General Motors (NYSE:GM) said that it lost $194 million in the fourth quarter, down from a $2 billion profit a year earlier, after a nationwide strike that ended late in October left it scrambling to make up production volumes. 

Excluding one-time charges, GM earned $0.05 per share in the quarter, beating Wall Street's estimate of $0.01 as reported by Thomson Reuters. But GM's fourth-quarter revenue of $30.8 billion fell slightly short of the analysts' $31.04 billion estimate. 

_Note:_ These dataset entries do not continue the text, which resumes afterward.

A KEGG organism pathway
Organism: Pseudomonas quebecensis (Prokaryotes > Bacteria > other Gammaproteobacteria > Pseudomonas)
Only part of this genome's gene assignments is listed here.

[Genes]
  flgB (OSC50_05385): flagellar basal-body rod protein FlgB [K02387]
  flgC (OSC50_05390): flagellar basal-body rod protein FlgC [K02388]
  flgD (OSC50_05395): flagellar basal-body rod modification protein FlgD [K02389]
  flgE (OSC50_05400): flagellar hook protein FlgE [K02390]
  flgG (OSC50_06810): flagellar basal-body rod protein FlgG [K02392]
  flgH (OSC50_06815): flagellar L-ring protein FlgH [K02393]
  flgJ (OSC50_06825): peptidoglycan hydrolase FlgJ [K02395]
  flgK (OSC50_06830): flagellar hook-associated protein 1 [K02396]
  flgM (OSC50_05365): negative regulator of flagellin synthesis FlgM [K02398]
  flhA (OSC50_06985): flagellar biosynthesis protein FlhA [K02400]
  flhB (OSC50_06970): flagellar biosynthesis protein FlhB [K02401]
  fliA (OSC50_07000): RNA polymerase sigma factor FliA [K02405]
  fliD (OSC50_06855): flagellar hook-associated protein 2 [K02407]
  fliE (OSC50_06885): flagellar hook-basal body complex protein FliE [K02408]
  fliF (OSC50_06890): flagellar M-ring protein FliF [K02409]
  fliG (OSC50_06895): flagellar motor switch protein FliG [K02410]
  fliH (OSC50_06900): flagellar assembly protein FliH [K02411]
  fliI (OSC50_06905): flagellum-specific ATP synthase [K02412; EC 7.4.2.8]
  fliJ (OSC50_06910): flagellar protein FliJ [K02413]
  fliL (OSC50_06935): flagellar basal body-associated protein FliL [K02415]
  fliM (OSC50_06940): flagellar motor switch protein FliM [K02416]
  OSC50_06035: FliM/FliN family flagellar motor switch protein [K02417]
  fliO (OSC50_06950): flagellar protein FliO/FliZ [K02418]
  fliP (OSC50_06955): flagellar biosynthesis protein FliP [K02419]
  fliQ (OSC50_06960): flagellar biosynthesis protein FliQ [K02420]
  fliR (OSC50_06965): flagellar biosynthesis protein FliR [K02421]
  fliS (OSC50_06860): flagellar secretion chaperone FliS [K02422]
  fliT (OSC50_06865): flagellar protein FliT [K02423]
  OSC50_07025: flagellar motor protein [K02556]
  motD (OSC50_07030): chemotaxis protein MotB [K02557]
  motB (OSC50_22195): chemotaxis protein MotB [K02557]
  rpoD (OSC50_01375): RNA polymerase primary sigma factor [K03086]

This pathway is Flagellar assembly - Pseudomonas quebecensis.
KEGG pathway pqe02040
Class: Cellular Processes > Cell motility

For the full year, GM earned $6.7 billion in net income, down 17.4% from 2018. 

A 2020 GMC Sierra AT4 pickup truck.

A 2020 GMC Sierra AT4 pickup. GM took a big hit from the UAW strike, but strong demand for its new pickups helped soften the blow. Image source: General Motors.

The raw numbers

Metric Q4 2019 Change (Decline) vs. Q4 2018 2019 Change (Decline) vs. 2018
Revenue $30.8 billion (19.7%) $137.2 billion (6.7%)
Global deliveries 2,034,342 (9.4%) 7,717,930 (8%)
EBIT-adjusted $105 million (96.2%) $8.4 billion (28.8%)
EBIT-adjusted margin 0.3% (7.0 pp) 6.1% (1.9 pp)
Net income (loss) ($194 million) $2.2 billion lower $6.7 billion (17.4%)
Adjusted earnings per share $0.05 (96.5%) $4.82 (26.3%)
Automotive operating cash flow $769 million (87.8%) $7.4 billion (37%)
Adjusted automotive free cash flow ($1.312 billion) $5.467 billion lower $1.1 billion $2.7 billion lower

Data source: GM. EBIT = earnings before interest and tax. Adjusted figures exclude the effects of one-time items; GM took one-time charges of $358 million in Q4 2019 and $1.33 billion in Q4 2018. Automotive results exclude results related to GM's captive-financing subsidiary. Pp = percentage points.

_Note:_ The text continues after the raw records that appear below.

(R,R)-butane-2,3-diol biosynthesis in Ulvibacterium marinum

Class: Polyol metabolism. Proteins placed by automatic annotation (unreviewed entries).

Sub-pathway: (R,R)-butane-2,3-diol from pyruvate
Step 2 of 3: acetolactate decarboxylase (EC 4.1.1.5). Genes: budA (D7Z94_08265, A0A3B0CAG8)
  (2S)-2-acetolactate + H(+) = (R)-acetoin + CO2 [RHEA:21580]

Not placed at a step:
Other members. Genes: D7Z94_25075 (A0A3B0BU89)
Organism: Streptococcus constellatus subsp. pharyngis SK1060 = CCUG 46377. Proteins placed by automatic annotation (unreviewed entries).

Sub-pathway: (R,R)-butane-2,3-diol from pyruvate
Step 2 of 3: acetolactate decarboxylase (EC 4.1.1.5). Genes: ANG5_0190 (F9P581)
  (2S)-2-acetolactate + H(+) = (R)-acetoin + CO2 [RHEA:21580]

Pathway: (R,R)-butane-2,3-diol biosynthesis (polyol metabolism) in Streptococcus constellatus subsp. pharyngis SK1060 = CCUG 46377.
Organism: Shewanella fodinae. Proteins placed by automatic annotation (unreviewed entries).

Sub-pathway: phosphatidate from CDP-diacylglycerol
Step 1 of 1: CDP-diacylglycerol diphosphatase (EC 3.6.1.26). Genes: EDC91_10531 (A0A4R2FH76)
  a CDP-1,2-diacyl-sn-glycerol + H2O = a 1,2-diacyl-sn-glycero-3-phosphate + CMP + 2 H(+) [RHEA:15221]

Pathway: CDP-diacylglycerol degradation (phospholipid metabolism) in Shewanella fodinae.
Pseudomonas sp. Leaf58

Carbohydrate-active enzymes of this genome, by CAZy family (locus or protein name [GenBank protein]).
Taxonomy ID: 1736226
Lineage: cellular organisms; Bacteria; Pseudomonadati; Pseudomonadota; Gammaproteobacteria; Pseudomonadales; Pseudomonadaceae; Pseudomonas; unclassified Pseudomonas
Glycoside Hydrolases (GH) in 31 proteins; GlycosylTransferases (GT) in 43 proteins; Polysaccharide Lyases (PL) in 2 proteins; Carbohydrate Esterases (CE) in 2 proteins; Auxiliary Activitys (AA) in 1 proteins; Carbohydrate-Binding Modules (CBM) in 9 proteins

GH3 (2): DV532_08140 [AYG44269.1]; DV532_20040 (BglX) [AYG46453.1]
GH13 (4): DV532_16225 [AYG45757.1]; DV532_16260 [AYG45764.1]; DV532_13295 (TreS) [AYG45215.1]; DV532_16255 (TreS) [AYG45763.1]
GH15 (1): DV532_16195 [AYG45751.1]
GH17 (1): DV532_06400 [AYG43953.1]
GH17+GT2 (1): DV532_05670 [AYG43815.1]
GH19 (2): DV532_08480 [AYG44334.1]; DV532_18725 [AYG46210.1]
GH23 (5): DV532_11740 [AYG44926.1]; DV532_25860 [AYG48503.1]; DV532_08070 [AYG44255.1]; DV532_09075 [AYG47474.1]; DV532_05235 (MltF) [AYG43733.1]
GH23+CBM50+CBM50 (1): DV532_16670 [AYG45834.1]
GH50 (1): DV532_19470 [AYG46343.1]
GH73 (1): DV532_17735 (FlgJ) [AYG46034.1]
GH77 (1): DV532_16220 (MalQ) [AYG45756.1]
GH102 (1): DV532_22885 [AYG46983.1]
GH103 (2): DV532_22050 [AYG46824.1]; DV532_22085 (MltB) [AYG46831.1]
GH148 (1): DV532_12735 [AYG45115.1]
GH186 (1): DV532_23185 [AYG47574.1]
GHnc (3): DV532_25475 [AYG47650.1]; DV532_07330 (MltG) [AYG44124.1]; DV532_22080 [AYG46830.1]
GT2 (8): DV532_12700 [AYG45108.1]; DV532_23180 (MdoH) [AYG47037.1]; DV532_12685 [AYG45106.1]; DV532_13220 [AYG45202.1]; DV532_12090 [AYG44992.1]; DV532_12710 [AYG45110.1]; DV532_20870 [AYG46609.1]; DV532_17715 [AYG46030.1]
GT2+GT2+GT2+GT4 (1): DV532_17720 [AYG46031.1]
GT2+GT2+GT4 (1): DV532_17685 [AYG46024.1]
GT4 (10): DV532_20235 [AYG46488.1]; DV532_08035 [AYG44248.1]; DV532_22740 [AYG46954.1]; DV532_06645 [AYG44000.1]; DV532_06620 [AYG43995.1]; DV532_12690 [AYG45107.1]; DV532_06765 [AYG44022.1]; DV532_04100 [AYG43522.1]; DV532_01775 [AYG43110.1]; DV532_22715 [AYG46949.1]
GT5 (1): DV532_16210 (GlgA) [AYG45754.1]
GT9 (2): DV532_01770 (WaaC) [AYG43109.1]; DV532_01765 (WaaF) [AYG43108.1]
GT19 (1): DV532_05790 [AYG43839.1]
GT26 (1): DV532_12680 [AYG45105.1]
GT28 (1): DV532_20580 (MurG) [AYG46556.1]
GT30 (1): DV532_22665 [AYG46939.1]
GT35 (1): DV532_23265 [AYG47052.1]
GT51 (4): DV532_21445 (MrcB) [AYG46715.1]; DV532_23530 [AYG47100.1]; DV532_23650 [AYG47583.1]; DV532_03000 [AYG47435.1]
GT104 (1): DV532_07040 (EarP) [AYG44073.1]
GT107+GT107 (2): DV532_06725 [AYG44015.1]; DV532_06700 [AYG47458.1]
GT119 (2): DV532_20585 (FtsW) [AYG46557.1]; DV532_22090 (RodA) [AYG46832.1]
GT121 (1): DV532_22705 [AYG46947.1]
GT140 (1): DV532_06770 (fragment) [AYG44023.1]
GTnc (1): DV532_22725 [AYG46951.1]
PL5 (1): DV532_20900 [AYG46615.1]
PL7 (1): DV532_10150 [AYG44633.1]
CE4 (1): DV532_17265 (PuuE) [AYG45945.1]
CE11 (1): DV532_20550 [AYG46550.1]
AA10+CBM73 (1): DV532_23465 (GbpA) [AYG47089.1]
CBM48+GH13 (3): DV532_16250 (GlgB) [AYG45762.1]; DV532_16235 (GlgX) [AYG45759.1]; DV532_16215 (TreZ) [AYG45755.1]
CBM50 (4): DV532_05875 [AYG43855.1]; DV532_28255 [AYG48163.1]; DV532_01155 (LysM) [AYG42999.1]; DV532_22530 [AYG46914.1]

What happened at GM in the fourth quarter

All profit and loss figures in this section are on an EBIT-adjusted basis, except as noted. 

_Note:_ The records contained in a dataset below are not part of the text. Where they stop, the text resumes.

# Protein biosynthesis > organelle machinery > translation initiation > initiation factor (IF-3)

Organism: Lolium perenne
Source: MapMan bin assignment (PLAZA 5.0)

Genes assigned to this bin (2):
- V3.Lp_chr3_0G5850
- V3.Lp_chr6_0G18394

Identifier: 17.7.3.4
Parent terms: is a Protein biosynthesis > organelle machinery > translation initiation
Organism: Leersia perrieri
Source: PlantRegMap
Method: promoter scan with the factor's binding motif, no further support

Genes with the motif in their promoter (712):
EPlLPEG00000000117, EPlLPEG00000000124, EPlLPEG00000000733, EPlLPEG00000000806, EPlLPEG00000001002, EPlLPEG00000001119, EPlLPEG00000001481, EPlLPEG00000001528, EPlLPEG00000001779, EPlLPEG00000001842, EPlLPEG00000001878, EPlLPEG00000001940, LPERR01G01270, LPERR01G01790, LPERR01G02370, LPERR01G02570, LPERR01G03010, LPERR01G03030, LPERR01G03490, LPERR01G03690, LPERR01G04080, LPERR01G04570, LPERR01G04650, LPERR01G05270, LPERR01G05730,
LPERR01G05970, LPERR01G06170, LPERR01G06560, LPERR01G06930, LPERR01G06990, LPERR01G07480, LPERR01G07490, LPERR01G08080, LPERR01G08240, LPERR01G08290, LPERR01G08550, LPERR01G09610, LPERR01G10370, LPERR01G10680, LPERR01G10970, LPERR01G11080, LPERR01G11440, LPERR01G12000, LPERR01G12190, LPERR01G12300, LPERR01G12550, LPERR01G12840, LPERR01G13430, LPERR01G14310, LPERR01G15830,
LPERR01G16140, LPERR01G16710, LPERR01G16740, LPERR01G16750, LPERR01G16820, LPERR01G16980, LPERR01G17040, LPERR01G17440, LPERR01G17600, LPERR01G18260, LPERR01G18620, LPERR01G19360, LPERR01G19760, LPERR01G21960, LPERR01G23010, LPERR01G23020, LPERR01G23680, LPERR01G24500, LPERR01G25010, LPERR01G25040, LPERR01G25100, LPERR01G25250, LPERR01G25370, LPERR01G26280, LPERR01G26760,
LPERR01G27170, LPERR01G28760, LPERR01G29090, LPERR01G29730, LPERR01G30730, LPERR01G32340, LPERR01G32840, LPERR01G32910, LPERR01G33040, LPERR01G33410, LPERR01G34090, LPERR01G34590, LPERR01G35170, LPERR01G35240, LPERR01G36130, LPERR01G36710, LPERR01G37250, LPERR01G37590, LPERR01G38550, LPERR01G38890, LPERR01G39410, LPERR01G39600, LPERR02G00050, LPERR02G01100, LPERR02G01220,
LPERR02G01420, LPERR02G01500, LPERR02G01510, LPERR02G02020, LPERR02G02240, LPERR02G02880, LPERR02G02980, LPERR02G03060, LPERR02G03490, LPERR02G03530, LPERR02G03610, LPERR02G03980, LPERR02G04390, LPERR02G04780, LPERR02G04790, LPERR02G05030, LPERR02G05110, LPERR02G05410, LPERR02G05610, LPERR02G05830, LPERR02G06570, LPERR02G06820, LPERR02G06870, LPERR02G06960, LPERR02G07570,
LPERR02G07740, LPERR02G08730, LPERR02G09300, LPERR02G09330, LPERR02G09520, LPERR02G09580, LPERR02G10210, LPERR02G10900, LPERR02G11160, LPERR02G12500, LPERR02G12540, LPERR02G13140, LPERR02G13340, LPERR02G13550, LPERR02G14210, LPERR02G14300, LPERR02G14860, LPERR02G14970, LPERR02G14980, LPERR02G16600, LPERR02G16730, LPERR02G16830, LPERR02G16880, LPERR02G17250, LPERR02G17800,
LPERR02G19980, LPERR02G20390, LPERR02G22170, LPERR02G22200, LPERR02G22370, LPERR02G22650, LPERR02G23110, LPERR02G23240, LPERR02G23740, LPERR02G24280, LPERR02G24650, LPERR02G24660, LPERR02G25030, LPERR02G25420, LPERR02G26240, LPERR02G26790, LPERR02G27500, LPERR02G28460, LPERR02G29140, LPERR02G29380, LPERR02G30800, LPERR02G31230, LPERR02G31320, LPERR02G31470, LPERR03G00290,
LPERR03G00300, LPERR03G00750, LPERR03G01030, LPERR03G01040, LPERR03G01870, LPERR03G02040, LPERR03G02840, LPERR03G04400, LPERR03G04650, LPERR03G05080, LPERR03G05400, LPERR03G06830, LPERR03G09270, LPERR03G09680, LPERR03G10080, LPERR03G11250, LPERR03G11500, LPERR03G11720, LPERR03G11980, LPERR03G12880, LPERR03G12940, LPERR03G13360, LPERR03G13490, LPERR03G13690, LPERR03G13810,
LPERR03G13820, LPERR03G13920, LPERR03G14280, LPERR03G14990, LPERR03G15160, LPERR03G15470, LPERR03G16170, LPERR03G16710, LPERR03G16720, LPERR03G17050, LPERR03G17980, LPERR03G18160, LPERR03G18520, LPERR03G20020, LPERR03G20110, LPERR03G21130, LPERR03G21260, LPERR03G21600, LPERR03G21690, LPERR03G22450, LPERR03G22630, LPERR03G23130, LPERR03G23330, LPERR03G23480, LPERR03G23850,
LPERR03G24080, LPERR03G24160, LPERR03G24170, LPERR03G24220, LPERR03G24480, LPERR03G24600, LPERR03G24930, LPERR03G25120, LPERR03G26490, LPERR03G26890, LPERR03G26930, LPERR03G27060, LPERR03G27130, LPERR03G27990, LPERR03G28000, LPERR03G28090, LPERR03G28920, LPERR03G29720, LPERR03G29890, LPERR03G30120, LPERR03G30130, LPERR03G30440, LPERR03G31060, LPERR03G31320, LPERR03G31590,
LPERR03G31640, LPERR03G31840, LPERR03G31850, LPERR03G32120, LPERR03G32180, LPERR03G32330, LPERR03G32990, LPERR03G33050, LPERR03G33580, LPERR03G33590, LPERR03G33760, LPERR03G34040, LPERR03G34100, LPERR03G34330, LPERR03G35210, LPERR03G35810, LPERR04G00590, LPERR04G02060, LPERR04G02460, LPERR04G03580, LPERR04G04960, LPERR04G05210, LPERR04G05400, LPERR04G05450, LPERR04G05510,
LPERR04G05980, LPERR04G06470, LPERR04G06810, LPERR04G06820, LPERR04G06910, LPERR04G07010, LPERR04G07080, LPERR04G07700, LPERR04G07880, LPERR04G08070, LPERR04G08220, LPERR04G08780, LPERR04G08970, LPERR04G09040, LPERR04G09250, LPERR04G09790, LPERR04G10230, LPERR04G10380, LPERR04G10930, LPERR04G11430, LPERR04G11740, LPERR04G12160, LPERR04G12370, LPERR04G12380, LPERR04G13360,
LPERR04G13590, LPERR04G14240, LPERR04G14460, LPERR04G15420, LPERR04G16710, LPERR04G18550, LPERR04G20380, LPERR04G20460, LPERR04G20870, LPERR04G21130, LPERR04G21630, LPERR04G23100, LPERR04G23260, LPERR04G23370, LPERR04G23790, LPERR04G23800, LPERR04G24000, LPERR04G24620, LPERR04G25340, LPERR05G01470, LPERR05G01630, LPERR05G01810, LPERR05G01980, LPERR05G02260, LPERR05G02280,
LPERR05G02540, LPERR05G02910, LPERR05G02950, LPERR05G03720, LPERR05G03770, LPERR05G03830, LPERR05G04410, LPERR05G04560, LPERR05G04570, LPERR05G05030, LPERR05G05860, LPERR05G06570, LPERR05G07520, LPERR05G07630, LPERR05G08050, LPERR05G08260, LPERR05G08760, LPERR05G09030, LPERR05G11220, LPERR05G11340, LPERR05G12530, LPERR05G12550, LPERR05G12620, LPERR05G12770, LPERR05G13080,
LPERR05G13250, LPERR05G13370, LPERR05G14890, LPERR05G14930, LPERR05G15520, LPERR05G15570, LPERR05G15650, LPERR05G15660, LPERR05G15770, LPERR05G15780, LPERR05G16060, LPERR05G16490, LPERR05G16980, LPERR05G17450, LPERR05G18030, LPERR05G19010, LPERR05G19430, LPERR05G19440, LPERR05G19650, LPERR05G19680, LPERR05G20140, LPERR05G21460, LPERR05G22350, LPERR05G22960, LPERR05G23140,
LPERR05G23930, LPERR06G00060, LPERR06G00360, LPERR06G00370, LPERR06G00530, LPERR06G01060, LPERR06G04030, LPERR06G04910, LPERR06G05300, LPERR06G05890, LPERR06G05900, LPERR06G06190, LPERR06G06350, LPERR06G07390, LPERR06G08300, LPERR06G09130, LPERR06G09410, LPERR06G10600, LPERR06G10610, LPERR06G10980, LPERR06G12090, LPERR06G12860, LPERR06G12910, LPERR06G13160, LPERR06G13510,
LPERR06G13580, LPERR06G13630, LPERR06G13790, LPERR06G14390, LPERR06G14580, LPERR06G14670, LPERR06G14690, LPERR06G15450, LPERR06G16390, LPERR06G16510, LPERR06G16570, LPERR06G16830, LPERR06G16860, LPERR06G16930, LPERR06G17810, LPERR06G18190, LPERR06G19430, LPERR06G19790, LPERR06G20550, LPERR06G20900, LPERR06G22070, LPERR06G22970, LPERR06G23140, LPERR06G23370, LPERR06G23440,
LPERR07G00760, LPERR07G00860, LPERR07G00940, LPERR07G01140, LPERR07G01170, LPERR07G01760, LPERR07G02240, LPERR07G03640, LPERR07G03770, LPERR07G03800, LPERR07G03850, LPERR07G03860, LPERR07G04630, LPERR07G04750, LPERR07G05010, LPERR07G05110, LPERR07G05640, LPERR07G06440, LPERR07G06860, LPERR07G06910, LPERR07G07600, LPERR07G08800, LPERR07G08810, LPERR07G09720, LPERR07G09760,
LPERR07G09850, LPERR07G09930, LPERR07G10440, LPERR07G10750, LPERR07G11090, LPERR07G11220, LPERR07G11860, LPERR07G12040, LPERR07G12130, LPERR07G13210, LPERR07G13250, LPERR07G13560, LPERR07G13800, LPERR07G13860, LPERR07G13890, LPERR07G14390, LPERR07G14450, LPERR07G14700, LPERR07G15050, LPERR07G15150, LPERR07G15770, LPERR07G16690, LPERR07G18330, LPERR07G19460, LPERR07G19650,
LPERR07G19740, LPERR07G19860, LPERR07G19980, LPERR07G20210, LPERR07G20550, LPERR07G20620, LPERR07G21230, LPERR07G23070, LPERR07G24130, LPERR07G24140, LPERR07G24200, LPERR07G24210, LPERR08G00610, LPERR08G01460, LPERR08G01670, LPERR08G01920, LPERR08G01990, LPERR08G02180, LPERR08G02200, LPERR08G02320, LPERR08G03050, LPERR08G03440, LPERR08G04020, LPERR08G04160, LPERR08G04760,
LPERR08G04860, LPERR08G05530, LPERR08G05780, LPERR08G05920, LPERR08G07240, LPERR08G07900, LPERR08G08080, LPERR08G08280, LPERR08G10610, LPERR08G10860, LPERR08G10990, LPERR08G11160, LPERR08G11340, LPERR08G11490, LPERR08G11670, LPERR08G11980, LPERR08G12290, LPERR08G12340, LPERR08G14600, LPERR08G15060, LPERR08G15440, LPERR08G15590, LPERR08G15760, LPERR08G16500, LPERR08G16670,
LPERR08G17060, LPERR08G17830, LPERR08G18230, LPERR08G18840, LPERR08G18940, LPERR08G19650, LPERR08G19890, LPERR08G20260, LPERR08G20510, LPERR09G00060, LPERR09G00450, LPERR09G00590, LPERR09G00800, LPERR09G01060, LPERR09G01790, LPERR09G01960, LPERR09G02410, LPERR09G03650, LPERR09G03950, LPERR09G04780, LPERR09G04850, LPERR09G04860, LPERR09G05500, LPERR09G06270, LPERR09G06460,
LPERR09G06670, LPERR09G07140, LPERR09G07810, LPERR09G09090, LPERR09G09380, LPERR09G09570, LPERR09G09720, LPERR09G09930, LPERR09G11200, LPERR09G11360, LPERR09G11760, LPERR09G12010, LPERR09G12140, LPERR09G12300, LPERR09G12370, LPERR09G12390, LPERR09G12520, LPERR09G13020, LPERR09G13260, LPERR09G14400, LPERR09G14600, LPERR09G14680, LPERR09G15150, LPERR09G15480, LPERR09G15490,
LPERR09G15720, LPERR09G15820, LPERR10G00340, LPERR10G00630, LPERR10G01010, LPERR10G01800, LPERR10G02330, LPERR10G02630, LPERR10G03120, LPERR10G03130, LPERR10G03810, LPERR10G05880, LPERR10G06020, LPERR10G06190, LPERR10G06500, LPERR10G07190, LPERR10G07330, LPERR10G07490, LPERR10G07850, LPERR10G07910, LPERR10G08280, LPERR10G08360, LPERR10G08510, LPERR10G08890, LPERR10G09070,
LPERR10G09080, LPERR10G09240, LPERR10G09350, LPERR10G09620, LPERR10G09850, LPERR10G09940, LPERR10G10840, LPERR10G10970, LPERR10G11590, LPERR10G11600, LPERR10G11880, LPERR10G12870, LPERR10G13270, LPERR10G13380, LPERR10G13390, LPERR10G14270, LPERR10G15190, LPERR11G01470, LPERR11G02670, LPERR11G02710, LPERR11G02810, LPERR11G02970, LPERR11G03200, LPERR11G03630, LPERR11G05060,
LPERR11G05150, LPERR11G05230, LPERR11G05370, LPERR11G05650, LPERR11G05960, LPERR11G06980, LPERR11G07110, LPERR11G07260, LPERR11G07400, LPERR11G08120, LPERR11G08540, LPERR11G08960, LPERR11G09620, LPERR11G09740, LPERR11G10050, LPERR11G10130, LPERR11G10520, LPERR11G10610, LPERR11G11830, LPERR11G12070, LPERR11G12230, LPERR11G13160, LPERR11G14690, LPERR11G14770, LPERR11G14800,
LPERR11G14970, LPERR11G15270, LPERR11G15790, LPERR11G15800, LPERR11G15910, LPERR11G16040, LPERR11G16390, LPERR11G16900, LPERR11G17070, LPERR11G17820, LPERR11G17870, LPERR11G17910, LPERR11G17930, LPERR11G18460, LPERR11G18490, LPERR11G18640, LPERR11G18650, LPERR11G19440, LPERR11G19480, LPERR11G19660, LPERR11G19760, LPERR11G19770, LPERR12G00080, LPERR12G01100, LPERR12G01230,
LPERR12G01650, LPERR12G01660, LPERR12G02020, LPERR12G02340, LPERR12G02680, LPERR12G02970, LPERR12G04550, LPERR12G04750, LPERR12G04780, LPERR12G05090, LPERR12G06310, LPERR12G06500, LPERR12G06820, LPERR12G06850, LPERR12G07010, LPERR12G07040, LPERR12G07090, LPERR12G07560, LPERR12G07890, LPERR12G08360, LPERR12G08990, LPERR12G09390, LPERR12G10520, LPERR12G10690, LPERR12G10880,
LPERR12G11420, LPERR12G12030, LPERR12G13500, LPERR12G14260, LPERR12G15070, LPERR12G15760, LPERR12G15800, LPERR12G15870, LPERR12G15930, LPERR12G16050, LPERR12G16300, MED10

Regulon: LPERR02G02380 targets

  • GM North America earned $263 million in the fourth quarter, down from $3.04 billion in the fourth quarter of 2018. The decline was more than explained by a 24% year-over-year drop in wholesale shipments, a result of the strike that closed U.S. factories for most of October. GM's pricing, and demand for its new pickups, remained strong in the quarter. 
  • GM North America's EBIT-adjusted margin was 1.2% in the fourth quarter, down from 10.2% a year ago. For the full year, it was 7.7%, down from 9.5% in 2018. 
  • GM announced a joint venture with LG Chem to produce electric-vehicle battery cells in a new factory in Lordstown, Ohio. The factory is expected to open next year. 
  • GM International, which includes all of the company's automotive businesses outside of North America, lost $120 million in the fourth quarter versus a loss of $48 million a year ago. The decline was due largely to the slumping new-car market in China and currency-related headwinds in South America, partly offset by cost reductions and pricing gains. Equity income from GM's joint ventures with Chinese automakers fell to $239 million from $307 million in the fourth quarter of 2018. 
  • GM Cruise, the self-driving subsidiary, lost $305 million in the fourth quarter versus a loss of $194 million a year ago.
  • GM Financial, the captive-financing subsidiary, earned $498 million in adjusted earnings before tax (EBT adjusted), versus an EBT-adjusted figure of $416 million in the fourth quarter of 2018. Credit metrics remained steady (and good). 

Special items, cash, and debt

GM took $194 million in restructuring-related charges in the fourth quarter, as well as a $164 million writedown related to the sale of its share of a truck-making joint venture in China. 

As of Dec. 31, GM had $17.3 billion in cash available to its automaking business, along with another $17.3 billion in available credit lines, for total liquidity of $34.6 billion. Against that, GM had $14.4 billion in well-structured long-term debt, up from $14 billion at the end of 2018. 

GM said that its pension portfolios were underfunded by $11.8 billion as of Dec. 31, versus $11.5 billion at the end of 2018.

Looking ahead: Guidance for 2020

For 2020, GM currently expects:

  • Adjusted earnings per share between $5.75 and $6.25.
  • Adjusted automotive free cash flow between $6.0 billion and $7.5 billion.

In a nutshell, the company expects the slump in China to continue, with those effects largely offset by new products that should drive pricing and margin improvements in North America.